Count the lines below that contain the word "Integrin", and report only that number.

DATA TO USE Start Marker

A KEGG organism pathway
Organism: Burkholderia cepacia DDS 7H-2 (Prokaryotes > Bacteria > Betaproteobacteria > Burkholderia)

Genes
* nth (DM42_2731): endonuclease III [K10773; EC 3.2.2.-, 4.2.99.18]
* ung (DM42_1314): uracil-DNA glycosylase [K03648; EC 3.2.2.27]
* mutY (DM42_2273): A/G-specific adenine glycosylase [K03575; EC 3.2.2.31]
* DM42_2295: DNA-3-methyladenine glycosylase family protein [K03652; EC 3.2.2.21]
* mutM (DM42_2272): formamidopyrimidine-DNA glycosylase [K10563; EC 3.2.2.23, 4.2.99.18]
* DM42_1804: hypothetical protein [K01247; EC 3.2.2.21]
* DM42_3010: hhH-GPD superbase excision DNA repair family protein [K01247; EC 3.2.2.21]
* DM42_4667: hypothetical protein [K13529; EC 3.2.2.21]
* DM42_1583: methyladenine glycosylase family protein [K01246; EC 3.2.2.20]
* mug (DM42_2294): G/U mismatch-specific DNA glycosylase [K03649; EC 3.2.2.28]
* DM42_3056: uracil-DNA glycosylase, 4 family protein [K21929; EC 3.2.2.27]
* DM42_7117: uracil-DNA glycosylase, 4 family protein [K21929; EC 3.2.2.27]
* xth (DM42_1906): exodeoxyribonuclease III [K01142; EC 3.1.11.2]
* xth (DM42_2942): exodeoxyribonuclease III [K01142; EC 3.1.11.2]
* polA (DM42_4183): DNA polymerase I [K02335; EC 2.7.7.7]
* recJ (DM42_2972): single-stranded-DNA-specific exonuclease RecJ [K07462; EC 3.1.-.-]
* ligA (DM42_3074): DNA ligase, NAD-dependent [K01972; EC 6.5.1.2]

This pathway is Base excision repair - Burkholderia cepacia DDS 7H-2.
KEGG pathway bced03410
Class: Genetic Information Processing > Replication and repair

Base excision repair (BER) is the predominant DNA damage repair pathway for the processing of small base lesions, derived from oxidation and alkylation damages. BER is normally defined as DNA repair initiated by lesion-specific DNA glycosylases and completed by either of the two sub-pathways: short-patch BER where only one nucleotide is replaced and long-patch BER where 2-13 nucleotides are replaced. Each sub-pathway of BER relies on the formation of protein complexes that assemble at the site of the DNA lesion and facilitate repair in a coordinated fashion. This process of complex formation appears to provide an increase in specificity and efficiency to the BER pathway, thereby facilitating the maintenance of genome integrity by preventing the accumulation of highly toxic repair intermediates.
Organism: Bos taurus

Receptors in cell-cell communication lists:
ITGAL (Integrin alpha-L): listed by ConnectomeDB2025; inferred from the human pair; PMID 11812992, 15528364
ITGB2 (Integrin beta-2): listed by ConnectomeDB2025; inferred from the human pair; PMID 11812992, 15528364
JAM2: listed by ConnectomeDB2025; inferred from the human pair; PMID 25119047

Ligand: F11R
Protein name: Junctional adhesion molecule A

DATA TO USE End Marker
DATA TO USE Start Marker

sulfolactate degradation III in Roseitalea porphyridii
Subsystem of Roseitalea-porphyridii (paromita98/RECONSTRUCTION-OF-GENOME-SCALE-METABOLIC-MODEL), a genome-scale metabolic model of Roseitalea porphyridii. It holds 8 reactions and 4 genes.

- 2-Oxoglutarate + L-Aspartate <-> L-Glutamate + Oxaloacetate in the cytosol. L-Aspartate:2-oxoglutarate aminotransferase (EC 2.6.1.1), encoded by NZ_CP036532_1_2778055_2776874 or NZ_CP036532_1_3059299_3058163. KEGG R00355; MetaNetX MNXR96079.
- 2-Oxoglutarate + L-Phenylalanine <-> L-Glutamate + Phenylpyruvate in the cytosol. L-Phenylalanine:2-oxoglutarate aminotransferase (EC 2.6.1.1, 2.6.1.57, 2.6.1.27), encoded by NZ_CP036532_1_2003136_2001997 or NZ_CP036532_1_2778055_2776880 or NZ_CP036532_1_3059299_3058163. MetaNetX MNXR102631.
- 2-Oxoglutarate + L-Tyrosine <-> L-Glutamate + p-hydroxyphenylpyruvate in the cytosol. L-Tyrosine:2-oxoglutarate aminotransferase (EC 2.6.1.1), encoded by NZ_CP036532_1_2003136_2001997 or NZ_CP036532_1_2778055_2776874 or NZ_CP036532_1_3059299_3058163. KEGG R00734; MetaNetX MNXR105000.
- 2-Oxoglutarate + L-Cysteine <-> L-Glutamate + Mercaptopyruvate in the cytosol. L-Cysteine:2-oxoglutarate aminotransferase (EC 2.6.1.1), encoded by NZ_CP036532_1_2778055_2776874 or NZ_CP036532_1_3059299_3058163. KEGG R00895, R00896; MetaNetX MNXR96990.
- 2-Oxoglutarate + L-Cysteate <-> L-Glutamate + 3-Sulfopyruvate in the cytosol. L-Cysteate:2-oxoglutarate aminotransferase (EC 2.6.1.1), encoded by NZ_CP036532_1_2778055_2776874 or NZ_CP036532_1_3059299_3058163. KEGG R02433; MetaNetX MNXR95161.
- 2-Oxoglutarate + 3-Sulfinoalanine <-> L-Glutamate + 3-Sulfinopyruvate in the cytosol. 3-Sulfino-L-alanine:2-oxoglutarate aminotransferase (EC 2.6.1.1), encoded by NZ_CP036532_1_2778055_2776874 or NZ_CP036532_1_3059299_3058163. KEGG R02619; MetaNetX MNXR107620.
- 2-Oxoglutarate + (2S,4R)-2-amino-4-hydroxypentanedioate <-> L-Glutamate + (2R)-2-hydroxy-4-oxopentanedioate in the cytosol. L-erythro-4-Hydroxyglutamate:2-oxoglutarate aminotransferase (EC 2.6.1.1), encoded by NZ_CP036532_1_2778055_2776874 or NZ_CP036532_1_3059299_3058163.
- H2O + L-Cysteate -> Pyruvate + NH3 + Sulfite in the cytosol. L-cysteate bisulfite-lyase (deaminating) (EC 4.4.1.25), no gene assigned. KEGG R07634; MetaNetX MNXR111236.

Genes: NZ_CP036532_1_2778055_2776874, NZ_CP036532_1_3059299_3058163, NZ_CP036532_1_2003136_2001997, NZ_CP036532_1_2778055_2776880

DATA TO USE End Marker

* _ANSWER TO THIS TASK_:
2